I'm curious to know if anyone owns both the Watch and a fitness tracker. How do you use both?
I have a Fitbit Zip. I used to carry both AW and Zip until I discovered that I can link the FB app to the phones M7 chip and use that for tracking instead of the Zip. I use the FB app platform for all tracking, since it is the only thing that can see and report on all of my activities. I use the AW's tracking just for fun and novelty value.
I actually still use a Fitbit One, Charge HR and a Surge along with my Apple Watch.

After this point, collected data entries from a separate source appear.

Column: ALZ-17-1509-s001.xlsx-STable4-Unnamed_3
Caption: sample quality control (QC) (see Methods), WGS data from 2247 individuals (NIMH n = **1**)  Supplementary information  Click here for additional data file
Genes (36): ABCA7, ACE, ADAM10, ADAMTS1, ADAMTS4, ALPK2, APH1B, APP, BIN1, CASS4, CD2AP, CD33, CLNK, CLU, CNTNAP2, CR1, ECHDC3, EPHA1, FERMT2, HESX1, INPP5D, IQCK, MEIOSIN, MS4A2, MS4A6A, NYAP1, PICALM, PSEN1, PSEN2, PTK2B, SCIMP, SLC24A4, SORL1, SPI1, TREM2, WWOX

Column: ALZ-17-1509-s001.xlsx-STable4-Unnamed_21
Caption: sample quality control (QC) (see Methods), WGS data from 2247 individuals (NIMH n = **1**)  Supplementary information  Click here for additional data file
Genes (35): ABCA7, ADAM10, ADAMTS1, ADAMTS4, ALPK2, APH1B, APP, BIN1, CASS4, CD2AP, CD33, CLNK, CLU, CNTNAP2, CR1, ECHDC3, EPHA1, FERMT2, HESX1, INPP5D, IQCK, MEIOSIN, MS4A2, MS4A6A, NYAP1, PICALM, PSEN1, PSEN2, PTK2B, SCIMP, SLC24A4, SORL1, SPI1, TREM2, WWOX

Column: ALZ-17-1509-s001.xlsx-STable5-Unnamed_3
Caption: sample quality control (QC) (see Methods), WGS data from 2247 individuals (NIMH n = **1**)  Supplementary information  Click here for additional data file
Genes (27): ABCA7, ABI3, ADAM10, ADAMTS4, ALPK2, APH1B, APOE, BIN1, CASS4, CD2AP, CD33, CLNK, CLU, CNTNAP2, CR1, ECHDC3, HESX1, HLA-DRB1, INPP5D, KAT8, MS4A6A, PICALM, SCIMP, SLC24A4, SORL1, TREM2, ZCWPW1

Column: ALZ-17-1509-s001.xlsx-STable6-Unnamed_3
Caption: sample quality control (QC) (see Methods), WGS data from 2247 individuals (NIMH n = **1**)  Supplementary information  Click here for additional data file
Genes (23): ABCA7, ACE, ADAM10, ADAMTS1, APOE, BIN1, CASS4, CD2AP, CLU, CR1, ECHDC3, EPHA1, FERMT2, INPP5D, MS4A2, NYAP1, PICALM, PTK2B, SLC24A4, SORL1, SPI1, TREM2, WWOX

Column: ALZ-17-1509-s001.xlsx-STable6-Unnamed_4
Caption: sample quality control (QC) (see Methods), WGS data from 2247 individuals (NIMH n = **1**)  Supplementary information  Click here for additional data file
Genes (23): ABCA7, ADAM10, ADAMTS1, APOE, BIN1, CASS4, CD2AP, CLU, CR1, CYB561, ECHDC3, EED, EPHA1, FERMT2, INPP5D, MS4A6A, NYAP1, PTK2B, SLC24A4, SORL1, SPI1, TREM2, WWOX

Column: ALZ-17-1509-s001.xlsx-STable7-Unnamed_3
Caption: sample quality control (QC) (see Methods), WGS data from 2247 individuals (NIMH n = **1**)  Supplementary information  Click here for additional data file
Genes (43): ADGRB3, AKR1E2, APC, BICC1, C1orf53, C2CD3, CD55, CLSTN2, COL12A1, CTNNA2, DYNC2I1, DYSF, EFCAB6, EGLN3, FHL2, FZD1, GFM1, HACE1, ITGB3, KIF2A, LMOD1, MAGI2, MAP3K7, MAST4, MBD2, MCPH1, MPHOSPH8, NEK11, NXPE4, OR5AN1, PBX1, PPM1L, PRKCH, PSPC1, RASEF, ROBO1, RPS24, RPS6KC1, SUGCT, UCK2, ZMYM5, ZNF432, ZPLD1

Column: ALZ-17-1509-s001.xlsx-STable8-Unnamed_3
Caption: sample quality control (QC) (see Methods), WGS data from 2247 individuals (NIMH n = **1**)  Supplementary information  Click here for additional data file
Genes (5): ABCA7, ATP8B4, ORC6, SORL1, TREM2

Column: ALZ-17-1509-s001.xlsx-STable9-Unnamed_3
Caption: sample quality control (QC) (see Methods), WGS data from 2247 individuals (NIMH n = **1**)  Supplementary information  Click here for additional data file
Genes (39): ABCA7, ABI3, ACE, ADAM10, ADAMTS1, ADAMTS4, ALPK2, APH1B, APOE, APP, BIN1, CASS4, CD2AP, CD33, CLNK, CLU, CR1, ECHDC3, EPHA1, FERMT2, HESX1, HLA-DRB1, INPP5D, IQCK, KAT8, MEIOSIN, MS4A2, MS4A6A, NYAP1, PICALM, PSEN1, PSEN2, PTK2B, SCIMP, SLC24A4, SORL1, SPI1, TREM2, ZCWPW1

Column: ALZ-17-1509-s001.xlsx-STable10-Unnamed_3
Caption: sample quality control (QC) (see Methods), WGS data from 2247 individuals (NIMH n = **1**)  Supplementary information  Click here for additional data file
Genes (134): ACAD11, ADGRL3, AMZ2, ANK3, ANKFN1, APOC1, APOE, ARGLU1, ARRDC4, ASB13, ASIC2, ATXN1, AUTS2, BARHL2, BTBD2, CCDC91, CEP57L1, CIDEA, CLASP2, CLSTN2, COG6, COL12A1, COL23A1, CSMD1, CSNK2A2IP, CSRNP3, CUBN, CYSLTR2, DBX2, DGLUCY, DHX15, DLC1, DNAJC13, DOCK1, DSCAM, DYSF, EHBP1, ELOVL5, EMP2, ERCC4, ESRRG, FAM167A, FAM181B, FAM90A26, FBLN1, FBXO33, FRY, FZD1, GABRG1, GLRX3, GPHN, HEMK2, HMX1, IL38, INAVA, ISM2, ITGA9, ITGB3, KCNQ5, KIF2A, KIF2B, KLHL6, KRT80, LMO3, LRP1B, LRRC4C, LRRIQ1, LRRK2, LUC7L3, MCPH1, METTL4, MMADHC, MMP16, NALCN, NDST1, NEK11, NELL2, NPAS3, NTM, OR5A2, OR5AN1, OSBPL10, PARP1, PDE3A, PDHA2, PHACTR3, PIEZO1, PLA2G4A, PLCB1, POM121L12, POTEC, PRKG1, PRLHR, PRR16, PTPN3, PTPRD, PTPRM, RBM43, RPL34, SAMD4A, SAMHD1, SCAND3, SCRIB, SEC16B, SEL1L, SLC25A19, SLC28A3, SLC2A13, SLC8A1, SLC8A3, SLITRK1, SMARCA2, SNX10, SOBP, SPTLC1, SPTLC2, STRN3, STUM, SUGCT, SYDE2, SYNM, TCF12, TCHH, TGFBR2, TOM1L1, TOMM40, TSHZ3, UCK2, VN1R4, VTI1B, WDPCP, ZFYVE28, ZNF800, ZNF816

Column: ALZ-17-1509-s001.xlsx-STable12-Unnamed_3
Caption: sample quality control (QC) (see Methods), WGS data from 2247 individuals (NIMH n = **1**)  Supplementary information  Click here for additional data file
Genes (606): ABCA13, ABCA8, ACHE, ACOX2, ACTBL2, ACTR3B, ACVR2A, ADAM18, ADGRA3, ADGRB3, ADGRF3, ADGRL3, ADIPOQ, AGBL4, AKAIN1, AKIRIN2, AKR1E2, ALCAM, ALDH1B1, ALMS1, ALX1, ANGPT1, ANK3, ANXA2, ANXA3, AP5Z1, APBB2, APOF, APP, ARAP2, ARIH1, ARL4A, ARPP21, ARRDC3, ARRDC4, ARSB, ASTN2, ATF7IP, ATG4C, ATP7B, ATR, ATXN7L3B, AUTS2, B3GAT1, BAALC, BCAM, BCL11A, BDH1, BICD1, BMP10, BMP2K, BMP4, BMPR1B, BNC2, BOD1L1, BRINP3, BTBD3, BTF3, C10orf90, C11orf87, C1orf159, C20orf203, C8B, CADM2, CAMTA1, CBLN4, CCDC126, CCDC170, CCDC178, CCDC179, CCDC54, CCND1, CD69, CD82, CD83, CDC14C, CDC42BPA, CDC5L, CDCA7L, CDH10, CDH12, CDH3, CDH5, CDIN1, CDKAL1, CELF4, CFAP58, CFDP1, CGGBP1, CHCHD3, CHMP4B, CLEC2D, CLEC4A, CLRN1, CLTA, CMTM6, CNTN1, CNTNAP2, COL11A1, COL4A1, COPS8, COX18, CPSF1, CREB5, CREG2, CRISPLD2, CSF2RB, CTBP2, CTLA4, CTNNA3, CTNND1, CXCL6, CXCR4, CXCR5, CXXC5, CYBA, CYCS, DAB1, DAZL, DCC, DCDC1, DCN, DDX10, DEPDC1, DES, DGKB, DKK2, DLEU7, DLG2, DLGAP2, DLL1, DMAC1, DMBT1, DNAH3, DNAH5, DNAJC11, DNPEP, DOCK10, DOCK9, DOK5, DPP10, DPP6, DPRX, DRC8, DSG1, DTNA, EBF1, EDIL3, EDNRB, EEPD1, EFNA5, EGFR, EIPR1, ELAVL2, ELF1, ELFN1, EMCN, ENTPD1, EP300, EPB41L2, EPDR1, EPHA7, EPS8, ERBB4, ERBIN, ERICH3, EVL, EXOC4, EXOC6B, EYS, FAM107B, FAM76B, FBRSL1, FBXL17, FBXO15, FBXW11, FCRL5, FER, FETUB, FGF14, FHL2, FIGN, FIP1L1, FLRT2, FMN1, FMN2, FNBP1L, FOCAD, FOXK2, FPGT-TNNI3K, FRAS1, FSCN3, FSTL5, FUT9, GABRB1, GABRG2, GALC, GALNT14, GALNT17, GALNT5, GAREM1, GAS2, GBE1, GCC1, GCNT1, GCNT2, GDF6, GJC3, GLTP, GLYATL1, GMNN, GNAQ, GNG7, GNPDA1, GOLGA3, GOLM1, GPAT4, GPC5, GPC6, GPR157, GPR65, GPRIN3, GRB14, GRIFIN, GRIK2, GSDME, GTF2IRD1, GXYLT1, HACD2, HAS2, HCN1, HCRTR2, HDAC9, HEATR1, HECW1, HEPHL1, HES1, HES2, HIVEP3, HLA-DOB, HNF4G, HS6ST1, HSPA12A, HTR1B, ICE1, ID2, ID4, IFI27L2, IGF2BP3, IKZF1, IL10, IL12B, IL12RB2, IL1RAP, ILF3, IMMP2L, IMP4, IMPG1, INPP4B, INPP5B, IQCJ-SCHIP1, IQCM, IQGAP2, IRS1, IRX5, ISL1, ITGBL1, IVD, JAK1, JARID2, KANK1, KAZN, KCMF1, KCNH7, KCNH8, KCNIP1, KCNIP4, KCNJ3, KCNK5, KCTD1, KHDRBS2, KITLG, KLHL29, KLHL32, KLKB1, KLRG1, KNL1, KPNA6, L1TD1, LAMA1, LAMC1, LAMC2, LARGE1, LBH, LCK, LEUTX, LHFPL3, LINC02210-CRHR1, LMCD1, LMNTD1, LRFN2, LRFN5, LRP12, LRRC4C, MACROD2, MAFB, MAFK, MAGI2, MANSC1, MAP1LC3B2, MAP1LC3C, MAP3K7, MARK4, MAT2B, MC4R, MCCC2, MCTP1, MDGA2, MED10, MED13L, MED30, MEF2A, MEF2D, MELTF, MGST3, MITF, MMS22L, MORN5, MRPL39, MRPS27, MSR1, MUC12, MYH10, MYOCD, MYOM2, NAA11, NAF1, NALF1, NAT2, NCKAP5, NCMAP, NCOR2, NECTIN1, NEDD4L, NEK10, NFASC, NFE2L3, NGFR, NKD1, NME7, NMU, NNT, NOVA2, NPAS2, NR3C2, NRCAM, NUAK1, NUDT12, NWD2, NXPH1, OLFM4, OMA1, OR2Y1, OR7D4, OR9Q1, OTX2, OXNAD1, PABPC4L, PACSIN2, PALLD, PAM, PANX1, PARP1, PATL1, PCDH10, PCDH15, PCDH18, PCDH7, PCIF1, PCNX1, PCSK2, PCSK5, PDE9A, PDHA2, PDILT, PENK, PEX5L, PFN2, PGAM5, PIEZO2, PIWIL1, PKHD1L1, PKIA, PKIG, PLAG1, PLD5, PLEKHA7, PLEKHB2, PLEKHG5, PLXDC2, PLXNA2, PLXNC1, PMP22, PNPLA8, POMC, POTED, PPP2R2B, PPP2R2D, PRDM8, PRDM9, PREX2, PRKG1, PRKN, PRMT6, PRPSAP1, PRSS51, PSD2, PSD3, PSMB1, PSMG1, PSMG2, PSRC1, PTGER2, PTGR2, PTHLH, PTK7, PTPRD, PTPRM, PTPRN2, PTPRU, PXK, QKI, RAB11B, RAB28, RAB38, RAB6C, RAB7A, RAD51, RAD51AP2, RALGPS2, RALY, RANBP17, RANBP3, RANBP3L, RAPGEF5, RARS2, RASAL2, RASGEF1C, RBFOX1, RBM33, RERG, RFK, RFLNA, RFTN1, RFX2, RGS18, RGS6, RIOK2, RMDN2, RMI1, RNF144A, RNF152, RNF166, RNF175, ROBO1, ROBO2, ROR1, RPL10L, RPP14, RPRD1B, RPS12, RPS6KA2, RPS6KC1, RRAGC, RSPO4, RTL6, RUNX1T1, RYR2, SCN7A, SCN9A, SCRG1, SDC4, SDK1, SDR16C5, SEL1L, SEMA6A, SEMA6D, SESN3, SFT2D1, SGK2, SHISA9, SHOC1, SKOR2, SLC10A1, SLC14A2, SLC16A7, SLC18B1, SLC1A5, SLC25A15, SLC2A7, SLC30A5, SLC35B3, SLC41A1, SLC44A3, SLC8A1, SMIM21, SMOC1, SMTNL2, SMYD3, SNAI3, SNCA, SND1, SNTG1, SORCS1, SPACA3, SPATS2L, SREK1, SRRM4, SRSF5, ST7, STIM2, STK31, STMND1, STRA8, SUCLG2, SUGCT, SUMF1, SYBU, TAFA2, TAFA5, TAP1, TBL1XR1, TBX3, TBX5, TCF7L1, TCF7L2, TEKT3, TENM2, TENM3, TEX51, TFDP2, TGFBRAP1, THSD7B, TLE1, TLX1, TLX3, TMCC3, TMEM132C, TMEM14B, TMEM229A, TMTC4, TNFAIP2, TNFRSF21, TNIP1, TNS3, TOX3, TP53I11, TPBG, TPRN, TRAF3IP3, TRIM33, TRIM36, TRIM56, TRIM61, TRPS1, TSC22D1, TTC29, TTC32, TTI1, TXNDC16, TYK2, UBAC2, UBE2L6, UBR1, UBXN10, UGCG, UGT1A8, UNC13C, UQCRFS1, USP13, VASH1, VAV2, VEGFC, VRK1, VSTM2A, VSTM5, VWA8, VWC2, WDR5, WLS, WNT9A, WWTR1, XRN1, XXYLT1, XYLT1, YY1, ZFP64, ZNF274, ZNF385D, ZNF596, ZNF618, ZNF621, ZNF628, ZNF800, ZNF804B, ZNRF1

Main reasons for me: Fitbit allows multiple trackers to be synced so if I can't use my arms I can use my One, i can also use the Fitbit Surge for my GPS workouts and not use my phone or AW's batteries. Fitbit also has connections with services like Pact, Achievemint and others. I also like competing with my friends on there.
Lastly, this is my own theory, but I don't want to use the battery on the AW for fitness tracking activities. I do enough with it that I'd rather personally let a Fitbit (with it's own battery) do the tracking. After turning off the call/text notifications and music player features on my Charge HR and Surge their battery has improved (not by a huge margin since it is already good enough for me).
So I'm not the norm in this regards, but it fits fine for my life.
I wear my AW all day long but add my Fitbit Surge to my other wrist when going for excercise. The Fitbit is fantastic with GPS and an app that I wish Aplle would take a look at.
Other than sleep (which you have to enter manually into Apple's Health App) what can the FB app track that the Health app can't? I've been using a FItBit One for over 1.5 years and the Apple Watch for 2 weeks. Overall I think the FB app is better than Apple's trio of Acitivity, Workouts and Health (although Health is extremely powerful because it can pull data from so many different devices and apps... Just not FitBits). The FitBit doesn't track the frequency of standing, which studies show is an important health marker, but it does track sleep (which the AW cannot) and I think that is an even more important health marker. My FitBit One doesn't track heart rate either, but how important is that really for those of us who aren't training for competition? Still has some value to me on occasion. I suppose at 45 it's increasingly important for me to see if my workouts (mostly bike rides) are hitting my target heart rate zone without overdoing things too much.
I have found that both systems have their issues. The fitbit app has always been a bit buggy, but it keeps getting improved. I think Apple has a lot of catching up to do in both their app suite and the accuracy of tracking steps and stairs climbed. I walked up a 290 foot hill yesterday and the FB accurately recorded it as 29 flights. The AW recorded 12 flights. Both are supposed to convert 10 feet of elevation as one flight. I was not using the workouts app though. Perhaps I need to use that more often to continue calibrating the AW, but that should only improve steps and distance, not elevation gained.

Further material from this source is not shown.